Against Switzerland, Argentina looked like they might actually breeze through for once. Alexis Mac Allister's early header from a corner seemed to promise a straightforward evening. Then the Swiss grew into it. By half-time they'd seized the initiative, and early in the second period Dan Ndoye slotted past the goalkeeper from a tight angle to level matters.
Argentina were in genuine peril. Their composure was visibly cracking.
Then Breel Embolo intervened with a dive so spectacularly terrible it defied comprehension. Already booked. Nowhere near the box. Minutes after his team had drawn level and seized momentum. A second yellow followed inevitably, and deservedly.

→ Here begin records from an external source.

# bis(5'-adenosyl)-triphosphatase
EC 3.6.1.29
Class: Hydrolases > Acting on acid anhydrides > In phosphorus-containing anhydrides
Systematic name: P1,P3-bis(5'-adenosyl)-triphosphate adenylohydrolase
Also called: dinucleosidetriphosphatase; diadenosine 5,5-P1,P3-triphosphatase; 1-P,3-P-bis(5'-adenosyl)-triphosphate adenylohydrolase

## Reaction
- P1,P3-bis(5'-adenosyl) triphosphate + H2O = ADP + AMP

## Reactions in KEGG
- P1,P3-Bis(5'-adenosyl) triphosphate + H2O <=> ADP + AMP (R00187)

## Substrates
- P1,P3-bis(5'-adenosyl) triphosphate; H2O

## Products
- ADP; AMP

## Pathways
- Purine metabolism (map00230)
- Metabolic pathways (map01100)

## Orthologs
- bis(5'-adenosyl)-triphosphatase (FHIT, K01522): human FHIT; budding yeast HNT2; Arabidopsis FHIT
- ectonucleotide pyrophosphatase/phosphodiesterase family member 4 (ENPP4, K18424): human ENPP4

## History
- EC 3.6.1.29 created 1978

## References
- Jakubowski H and Guranowski A. Enzymes hydrolyzing ApppA and/or AppppA in higher plants. Purification and some properties of diadenosine triphosphatase, diadenosine tetraphosphatase, and phosphodiesterase from yellow lupin (Lupinus luteus) seeds. J Biol Chem 258:9982-9 (1983) PMID:6309793
- Sillero MA et al. Dinucleosidetriphosphatase from rat liver. Purification and properties. Eur J Biochem 76:331-7 (1977) PMID:196848
Reaction: ADP-beta-D-ribose + [Dinitrogen reductase] = a [dinitrogen reductase]-Nomega-alpha-( ADP-D-ribosyl)-L-arginine + H2O
Not balanced or not checked.
Compounds:
- ADP-beta-D-ribose (MNXM1104545; chebi:191409), C15H23N5O14P2, charge 0, SMILES NC1=C2N=CN([C@@H]3O[C@H](COP(=O)(O)OP(=O)(O)OC[C@H]4O[C@@H](O)[C@H](O)[C@@H]4O)[C@@H](O)[C@H]3O)C2=NC=N1
- [Dinitrogen reductase] (MNXM91462; keggC:C03315), C7H13N5O2*2, charge 0, SMILES [*]NC(=O)[C@H](CCCNC(=N)N)NC([*])=O
- a [dinitrogen reductase]-Nomega-alpha-( ADP-D-ribosyl)-L-arginine (MNXM737186; metacycM:ADP-D-ribosyl-nitrogen-reductases), C21H32N9O14P2*2, charge -1, SMILES [*]N[C@@H](CCCNC(=[NH2+])NC[C@H]1O[C@H](OP(=O)([O-])OP(=O)([O-])OC[C@H]2O[C@@H](N3C=NC4=C(N)N=CN=C43)[C@H](O)[C@@H]2O)[C@@H](O)[C@H]1O)C([*])=O
- H2O (WATER; mnx:WATER), H2O, charge 0, SMILES [H]O[H]

The same reaction in each source database:
- MetaCyc: a [dinitrogen reductase]-Nomega-alpha-( ADP-D-ribosyl)-L-arginine + H2O => ADP-D-ribose + a [dinitrogen reductase]-L-arginine

Names: ADP-ribosyl-[dinitrogen reductase] hydrolase
EC numbers: 3.2.2.24 (ADP-ribosyl-[dinitrogen reductase] hydrolase)
Source identifiers: MetaCyc 3.2.2.24-RXN
MetaNetX MNXR148160
# C1c-C4a:C6a-*:C8y+O1a-C8y+O4a
KEGG reaction class RC00768 (atom-type changes at the reaction centre, the different atoms and the matched atoms)

Substrate-product pairs
4-Hydroxybenzaldehyde / (S)-4-Hydroxymandelate

Reactions
(S)-4-Hydroxymandelate + Oxygen <=> 4-Hydroxybenzaldehyde + Hydrogen peroxide + CO2 (R02673)
Schematic model of the regulatory networks involved in MC formation
Control of Asymmetric Cell Divisions during Root Ground Tissue Maturation. Ji Won Choi, et al. Mol Cells. 2016 Jul;39(7):524-529. PMC4959016, F2

Schematic model of the regulatory networks involved in MC formation. In the GA signaling pathway, bioactive GAs negatively regulate DELLA transcription factors by facilitating proteolytic degradation of DELLAs. SCL3, acting downstream of both DELLA and SHR/SCR transcription factors, serves as an endodermis-specific integrator. In addition, SEU is involved in the control of MC formation, by positively regulating the expression of SHR, SCR, and SCL3. In parallel, the ABA pathway also controls the abundance of GAZ mRNA, which plays a role in the transcriptional control of GA and ABA metabolism. GAZ is positioned downstream of SCL3, which regulates the level of GAZ expression via an unknown transcription factor (TF X). Thus, GAZ acts as a point of convergence for the ABA and GA pathways. Together, multiple inputs from plant hormone pathways (ABA and GA) and developmental pathways (SHR/SCR and SEU) should be coordinately integrated to control maturation of the Arabidopsis root GT. Arrows represent positive regulation, and bars denote negative regulation.
Pathway figure: High Glucose Aggravates Retinal Endothelial Cell Dysfunction by Activating the RhoA/ROCK1/pMLC/Connexin43 Signaling Pathway
Paper: High Glucose Aggravates Retinal Endothelial Cell Dysfunction by Activating the RhoA/ROCK1/pMLC/Connexin43 Signaling Pathway. Hongran Zhao, et al. Invest Ophthalmol Vis Sci. 2022 Jul;63(8):22. PMC9339693, F8

Caption: High glucose aggravates retinal endothelial cell dysfunction by activating RhoA/ROCK1/pMLC/Cx43 signaling pathway.
CalO3, Flavin-dependent halogenase (MITE MITE0000005; uniprot Q8KND5, genpept AAM70353.1)

Organism: Micromonospora echinospora
Cluster: calicheamicin (MIBiG BGC0000033)
Cofactors: Flavin mononucleotide

Reaction 1: halogenation. Iodination of orsellenic acid derivate, assumed to be bound to coenzyme A co-factor
  COc1cc(O)cc(C)c1C(=O)SCCNC(=O)CCNC(=O)[C@H](O)C(C)(C)COP(=O)(O)OP(=O)(O)OC[C@H]1O[C@@H](n2cnc3c(N)ncnc32)[C@H](O)[C@@H]1OP(=O)(O)O => COc1cc(O)c(I)c(C)c1C(=O)SCCNC(=O)CCNC(=O)[C@H](O)C(C)(C)COP(=O)(O)OP(=O)(O)OC[C@H]1O[C@@H](n2cnc3c(N)ncnc32)[C@H](O)[C@@H]1OP(=O)(O)O (Substrate bound via thioester to coenzyme A) [intermediate]
  reaction SMARTS: [#6:1]-[#8:2]-[#6:3]1:[#6:10](-[#6:11](-[#16:13]-[#6:14]-[#6:15]-[#7:16]-[#6:17](-[#6:19]-[#6:20]-[#7:21]-[#6:22](-[#6@@:24](-[#6:26](-[#6:29]-[#8:30]-[#15:31](-[#8:34]-[#15:35](-[#8:38]-[#6:39]/[#6@@:40]2-[#6@@:55](\[#8:56]-[#15:57](-[#8:60])(-[#8:59])=[#8:58])-[#6@@:53](\[#8:54])-[#6@:42](/[#7:43]3:[#6:52]4:[#6:46](:[#6:47](:[#7:49]:[#6:50]:[#7:51]:4)-[#7:48]):[#7:45]:[#6:44]:3)-[#8:41]-2)(-[#8:37])=[#8:36])(-[#8:33])=[#8:32])(-[#6:28])-[#6:27])/[#8:25])=[#8:23])=[#8:18])=[#8:12]):[#6:8](-[#6:9]):[#6:7]:[#6:5](-[#8:6]):[#6:4]:1>>[#6:1]-[#8:2]-[#6:3]1:[#6:10](-[#6:11](-[#16:13]-[#6:14]-[#6:15]-[#7:16]-[#6:17](-[#6:19]-[#6:20]-[#7:21]-[#6:22](-[#6@@:24](-[#6:26](-[#6:29]-[#8:30]-[#15:31](-[#8:34]-[#15:35](-[#8:38]-[#6:39]/[#6@@:40]2-[#6@@:55](\[#8:56]-[#15:57](-[#8:59])(-[#8:60])=[#8:58])-[#6@@:53](\[#8:54])-[#6@:42](/[#7:43]3:[#6:52]4:[#6:46](:[#6:47](:[#7:49]:[#6:50]:[#7:51]:4)-[#7:48]):[#7:45]:[#6:44]:3)-[#8:41]-2)(-[#8:37])=[#8:36])(-[#8:33])=[#8:32])(-[#6:28])-[#6:27])/[#8:25])=[#8:23])=[#8:18])=[#8:12]):[#6:8](-[#6:9]):[#6:7](-I):[#6:5](-[#8:6]):[#6:4]:1
  evidence: Inference from genomic data and chemical structure; doi:10.1002/prot.22131
Reaction 2: halogenation. Iodination of orsellenic acid derivate, assumed to be bound to 4'-phosphopantetheine cofactor
  COc1cc(O)cc(C)c1C(=O)SCCNC(=O)CCNC(=O)[C@H](O)C(C)(C)COP(=O)(O)O => COc1cc(O)c(I)c(C)c1C(=O)SCCNC(=O)CCNC(=O)[C@H](O)C(C)(C)COP(=O)(O)O (Substrate bound via thioester to 4'-phosphopantetheine cofactor (acyl carrier protein prosthetic group).) [intermediate]
  reaction SMARTS: [#6:1]-[#8:2]-[#6:3]1:[#6:10](-[#6:11](-[#16:13]-[#6:14]-[#6:15]-[#7:16]-[#6:17](-[#6:19]-[#6:20]-[#7:21]-[#6:22](-[#6@@:24](-[#6:26](-[#6:29]-[#8:30]-[#15:31](-[#8:34])(-[#8:33])=[#8:32])(-[#6:28])-[#6:27])\[#8:25])=[#8:23])=[#8:18])=[#8:12]):[#6:8](-[#6:9]):[#6:7]:[#6:5](-[#8:6]):[#6:4]:1>>[#6:1]-[#8:2]-[#6:3]1:[#6:10](-[#6:11](-[#16:13]-[#6:14]-[#6:15]-[#7:16]-[#6:17](-[#6:19]-[#6:20]-[#7:21]-[#6:22](-[#6@@:24](-[#6:26](-[#6:29]-[#8:30]-[#15:31](-[#8:33])(-[#8:34])=[#8:32])(-[#6:28])-[#6:27])\[#8:25])=[#8:23])=[#8:18])=[#8:12]):[#6:8](-[#6:9]):[#6:7](-I):[#6:5](-[#8:6]):[#6:4]:1
  evidence: Inference from genomic data and chemical structure; doi:10.1002/prot.22131

References: doi:10.1002/prot.22131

But the mechanism by which he received it raises thorny questions. VAR intervened citing "mistaken identity"—the same protocol used in the Tim Ream-Miguel Almiron incident on the tournament's opening weekend. The rule allowing such intervention is woolly enough that using it to punish dives through initially booking the wrong player is technically one interpretation. But was it the intended one?
Previously, nobody deployed "mistaken identity" to describe wrongly booking the diving player in such scenarios. VAR stamping out diving through this process feels like using the right tool for the wrong reason. The unintended consequences will haunt this tournament: eventually, a diver will escape punishment because the opposing player wasn't initially booked, creating an inconsistency that can't be explained away.
This is doubtless well-meaning rule-making clumsily worded rather than anything sinister. But throwing brand new regulations into a World Cup remains questionable practice. The fact that both USA and Argentina—the tinfoil brigade's least favourite teams—have benefited from these VAR decisions adds another layer of frustration.
What mattered most was that the correct-but-curious call shifted momentum decisively Argentina's way. Switzerland retreated into their shells, and the match crept toward penalties.
With fewer than ten minutes of extra-time remaining, Julian Alvarez produced a stunning, curling finish from distance that won the game. The sort of goal that settles any match, executed in perfect character for this Argentina side—the only quibble being that it wasn't Lionel Messi delivering it.
Lautaro Martinez added a third on the break, offering Argentina fans three glorious minutes without their fingernails in their teeth.
The countdown to that semi-final has begun.